- **EXERCISE DETAILS**
From the listing below, output only the lines starting at the line that has "Paper: PMC10077699" and ending at the line that has "Column: 40104_2023_833_MOESM3_ESM.xlsx-Sheet1-Gene_name", exactly as they appear, ends included.

START EXTRACTED MATERIAL

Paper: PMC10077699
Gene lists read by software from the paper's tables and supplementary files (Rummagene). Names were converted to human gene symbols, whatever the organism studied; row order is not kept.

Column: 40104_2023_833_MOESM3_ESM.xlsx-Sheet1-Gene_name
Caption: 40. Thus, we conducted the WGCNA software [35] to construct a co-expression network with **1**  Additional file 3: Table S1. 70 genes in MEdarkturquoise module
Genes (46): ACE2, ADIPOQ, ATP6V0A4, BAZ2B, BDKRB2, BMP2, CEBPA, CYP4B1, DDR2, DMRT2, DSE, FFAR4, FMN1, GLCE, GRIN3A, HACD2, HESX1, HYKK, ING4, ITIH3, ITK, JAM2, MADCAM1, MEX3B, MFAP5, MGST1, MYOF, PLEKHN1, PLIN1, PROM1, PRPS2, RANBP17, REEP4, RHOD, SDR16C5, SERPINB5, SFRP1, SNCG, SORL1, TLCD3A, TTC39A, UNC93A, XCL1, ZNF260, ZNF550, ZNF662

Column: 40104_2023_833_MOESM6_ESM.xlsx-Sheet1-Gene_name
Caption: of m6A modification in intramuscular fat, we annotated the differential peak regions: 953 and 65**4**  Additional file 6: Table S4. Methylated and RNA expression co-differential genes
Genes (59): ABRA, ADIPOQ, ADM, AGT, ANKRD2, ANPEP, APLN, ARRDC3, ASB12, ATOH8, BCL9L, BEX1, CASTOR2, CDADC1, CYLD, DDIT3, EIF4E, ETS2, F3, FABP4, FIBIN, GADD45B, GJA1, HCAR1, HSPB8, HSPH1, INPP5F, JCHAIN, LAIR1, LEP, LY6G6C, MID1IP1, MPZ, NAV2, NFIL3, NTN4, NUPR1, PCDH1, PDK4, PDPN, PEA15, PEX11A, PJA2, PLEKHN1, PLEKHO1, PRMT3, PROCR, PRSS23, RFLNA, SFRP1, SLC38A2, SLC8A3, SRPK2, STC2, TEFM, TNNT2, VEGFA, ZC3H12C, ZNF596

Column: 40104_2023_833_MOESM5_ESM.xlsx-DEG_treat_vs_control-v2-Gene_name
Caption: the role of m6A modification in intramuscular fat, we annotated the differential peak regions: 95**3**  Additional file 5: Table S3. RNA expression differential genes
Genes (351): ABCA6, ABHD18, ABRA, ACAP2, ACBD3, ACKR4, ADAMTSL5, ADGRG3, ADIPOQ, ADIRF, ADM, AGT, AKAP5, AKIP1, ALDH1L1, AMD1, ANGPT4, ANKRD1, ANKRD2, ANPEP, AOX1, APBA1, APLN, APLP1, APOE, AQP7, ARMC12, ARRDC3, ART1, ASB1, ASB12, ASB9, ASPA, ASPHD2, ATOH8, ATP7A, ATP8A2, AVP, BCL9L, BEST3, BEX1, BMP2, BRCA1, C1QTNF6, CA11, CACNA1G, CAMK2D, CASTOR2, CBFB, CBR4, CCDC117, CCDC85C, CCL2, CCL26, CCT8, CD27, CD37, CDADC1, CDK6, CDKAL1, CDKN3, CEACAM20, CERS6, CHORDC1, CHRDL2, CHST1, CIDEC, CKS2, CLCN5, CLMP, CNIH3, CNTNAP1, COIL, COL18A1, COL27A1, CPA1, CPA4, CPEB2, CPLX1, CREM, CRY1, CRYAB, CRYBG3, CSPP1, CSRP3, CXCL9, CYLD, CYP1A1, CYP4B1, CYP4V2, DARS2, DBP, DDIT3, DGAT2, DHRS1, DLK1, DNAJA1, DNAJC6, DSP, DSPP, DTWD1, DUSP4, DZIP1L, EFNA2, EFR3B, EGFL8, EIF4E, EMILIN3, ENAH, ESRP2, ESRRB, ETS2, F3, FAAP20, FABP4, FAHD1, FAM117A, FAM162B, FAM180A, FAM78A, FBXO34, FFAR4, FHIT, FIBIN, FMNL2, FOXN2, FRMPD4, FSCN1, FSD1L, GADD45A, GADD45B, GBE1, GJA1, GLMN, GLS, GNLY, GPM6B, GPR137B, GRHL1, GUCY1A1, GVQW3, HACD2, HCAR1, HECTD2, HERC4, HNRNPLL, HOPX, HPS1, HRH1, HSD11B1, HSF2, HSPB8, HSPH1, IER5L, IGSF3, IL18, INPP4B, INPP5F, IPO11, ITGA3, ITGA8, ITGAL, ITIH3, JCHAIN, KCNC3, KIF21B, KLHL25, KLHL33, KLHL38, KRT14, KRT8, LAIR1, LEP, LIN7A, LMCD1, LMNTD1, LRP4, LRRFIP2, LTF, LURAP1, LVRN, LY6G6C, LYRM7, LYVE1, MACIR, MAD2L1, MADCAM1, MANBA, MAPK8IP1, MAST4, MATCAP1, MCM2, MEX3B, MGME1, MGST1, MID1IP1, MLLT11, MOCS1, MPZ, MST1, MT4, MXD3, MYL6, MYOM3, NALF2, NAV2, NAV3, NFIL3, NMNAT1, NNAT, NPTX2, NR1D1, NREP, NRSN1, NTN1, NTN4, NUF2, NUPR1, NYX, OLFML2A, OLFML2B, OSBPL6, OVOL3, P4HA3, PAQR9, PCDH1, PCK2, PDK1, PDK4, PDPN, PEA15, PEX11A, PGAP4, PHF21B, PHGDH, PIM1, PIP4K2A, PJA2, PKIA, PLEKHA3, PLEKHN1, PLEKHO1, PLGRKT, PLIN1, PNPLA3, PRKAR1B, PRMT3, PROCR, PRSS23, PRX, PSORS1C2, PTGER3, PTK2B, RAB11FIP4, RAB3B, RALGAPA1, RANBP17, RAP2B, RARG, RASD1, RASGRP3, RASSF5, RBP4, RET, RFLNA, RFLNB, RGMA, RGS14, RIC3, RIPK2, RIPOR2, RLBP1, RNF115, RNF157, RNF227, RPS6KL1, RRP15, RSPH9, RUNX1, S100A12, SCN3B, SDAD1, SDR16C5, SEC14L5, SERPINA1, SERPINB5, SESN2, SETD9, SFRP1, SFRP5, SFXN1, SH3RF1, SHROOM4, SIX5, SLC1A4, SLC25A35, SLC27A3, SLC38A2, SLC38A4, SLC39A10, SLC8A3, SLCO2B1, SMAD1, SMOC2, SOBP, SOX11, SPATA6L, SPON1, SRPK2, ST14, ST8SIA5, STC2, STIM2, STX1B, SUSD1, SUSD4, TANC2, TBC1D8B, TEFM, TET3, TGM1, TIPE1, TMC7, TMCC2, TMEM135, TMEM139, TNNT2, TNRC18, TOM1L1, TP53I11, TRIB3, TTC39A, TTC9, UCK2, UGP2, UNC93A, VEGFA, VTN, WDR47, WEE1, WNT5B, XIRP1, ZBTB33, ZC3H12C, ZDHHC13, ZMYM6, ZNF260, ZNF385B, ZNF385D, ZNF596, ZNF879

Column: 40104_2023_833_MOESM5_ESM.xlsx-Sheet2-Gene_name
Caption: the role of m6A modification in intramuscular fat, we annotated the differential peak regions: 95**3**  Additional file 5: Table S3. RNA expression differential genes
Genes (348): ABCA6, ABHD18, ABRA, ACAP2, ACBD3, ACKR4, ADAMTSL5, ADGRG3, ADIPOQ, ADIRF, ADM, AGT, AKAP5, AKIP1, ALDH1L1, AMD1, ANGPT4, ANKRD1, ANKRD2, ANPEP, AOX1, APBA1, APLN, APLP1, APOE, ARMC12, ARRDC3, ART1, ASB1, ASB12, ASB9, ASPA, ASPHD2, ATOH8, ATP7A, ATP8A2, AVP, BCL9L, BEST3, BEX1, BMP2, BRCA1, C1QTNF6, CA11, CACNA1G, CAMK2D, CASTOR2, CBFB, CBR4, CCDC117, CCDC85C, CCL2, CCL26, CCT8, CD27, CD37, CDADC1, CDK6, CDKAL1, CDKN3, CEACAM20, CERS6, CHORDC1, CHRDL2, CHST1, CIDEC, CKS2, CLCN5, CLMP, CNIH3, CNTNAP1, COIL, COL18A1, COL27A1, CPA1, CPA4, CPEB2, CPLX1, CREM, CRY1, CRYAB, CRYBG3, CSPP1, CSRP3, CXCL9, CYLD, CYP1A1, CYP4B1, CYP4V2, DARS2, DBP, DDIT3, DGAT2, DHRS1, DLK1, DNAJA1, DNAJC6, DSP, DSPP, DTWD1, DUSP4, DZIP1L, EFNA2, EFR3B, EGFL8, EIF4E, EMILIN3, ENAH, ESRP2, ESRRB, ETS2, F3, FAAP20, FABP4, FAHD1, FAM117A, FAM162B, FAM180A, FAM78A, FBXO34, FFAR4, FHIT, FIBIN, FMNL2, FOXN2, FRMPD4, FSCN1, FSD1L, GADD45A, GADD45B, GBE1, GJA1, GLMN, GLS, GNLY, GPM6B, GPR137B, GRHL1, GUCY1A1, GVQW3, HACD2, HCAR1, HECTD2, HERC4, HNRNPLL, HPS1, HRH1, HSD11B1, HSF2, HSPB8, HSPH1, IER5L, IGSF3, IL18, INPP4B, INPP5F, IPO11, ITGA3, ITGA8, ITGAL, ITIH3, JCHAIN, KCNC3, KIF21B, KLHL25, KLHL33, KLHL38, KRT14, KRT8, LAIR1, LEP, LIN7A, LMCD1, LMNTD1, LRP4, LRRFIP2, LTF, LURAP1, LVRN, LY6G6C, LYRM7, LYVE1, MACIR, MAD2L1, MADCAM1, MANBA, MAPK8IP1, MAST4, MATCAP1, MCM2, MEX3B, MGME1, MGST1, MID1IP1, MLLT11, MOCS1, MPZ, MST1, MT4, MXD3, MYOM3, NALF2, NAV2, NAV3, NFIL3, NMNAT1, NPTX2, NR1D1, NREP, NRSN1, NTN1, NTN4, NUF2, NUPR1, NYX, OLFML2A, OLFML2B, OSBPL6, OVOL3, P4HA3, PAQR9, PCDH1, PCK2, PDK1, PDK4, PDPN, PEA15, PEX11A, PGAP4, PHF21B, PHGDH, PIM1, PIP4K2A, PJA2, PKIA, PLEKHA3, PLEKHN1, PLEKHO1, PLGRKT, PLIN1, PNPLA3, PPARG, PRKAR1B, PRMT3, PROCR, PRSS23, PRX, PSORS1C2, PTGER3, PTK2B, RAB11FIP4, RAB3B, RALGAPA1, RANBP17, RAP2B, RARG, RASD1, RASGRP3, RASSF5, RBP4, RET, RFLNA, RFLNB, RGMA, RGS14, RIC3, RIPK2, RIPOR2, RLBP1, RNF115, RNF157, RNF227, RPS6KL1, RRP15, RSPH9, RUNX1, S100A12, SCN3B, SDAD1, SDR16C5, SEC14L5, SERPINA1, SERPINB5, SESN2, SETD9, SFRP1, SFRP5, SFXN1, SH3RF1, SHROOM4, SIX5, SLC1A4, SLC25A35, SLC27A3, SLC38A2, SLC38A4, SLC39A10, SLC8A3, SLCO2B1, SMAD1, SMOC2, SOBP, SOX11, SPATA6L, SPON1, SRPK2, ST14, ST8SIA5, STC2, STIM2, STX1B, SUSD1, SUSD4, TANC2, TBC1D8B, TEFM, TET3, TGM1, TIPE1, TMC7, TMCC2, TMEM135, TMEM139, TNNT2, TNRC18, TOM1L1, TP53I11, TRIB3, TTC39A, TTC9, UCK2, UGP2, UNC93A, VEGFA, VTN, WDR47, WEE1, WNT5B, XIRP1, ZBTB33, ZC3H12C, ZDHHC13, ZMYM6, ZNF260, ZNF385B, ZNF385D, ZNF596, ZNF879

END EXTRACTED MATERIAL
START EXTRACTED MATERIAL

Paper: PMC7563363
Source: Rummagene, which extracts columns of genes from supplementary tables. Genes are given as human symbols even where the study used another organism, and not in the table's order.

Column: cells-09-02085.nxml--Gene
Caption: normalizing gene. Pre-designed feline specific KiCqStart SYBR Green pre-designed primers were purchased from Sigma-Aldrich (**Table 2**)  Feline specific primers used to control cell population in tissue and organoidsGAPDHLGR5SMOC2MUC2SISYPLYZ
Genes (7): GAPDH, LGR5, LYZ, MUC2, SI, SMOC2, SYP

END EXTRACTED MATERIAL

- **PROBLEM SOLUTION**
Paper: PMC10077699
Gene lists read by software from the paper's tables and supplementary files (Rummagene). Names were converted to human gene symbols, whatever the organism studied; row order is not kept.

Column: 40104_2023_833_MOESM3_ESM.xlsx-Sheet1-Gene_name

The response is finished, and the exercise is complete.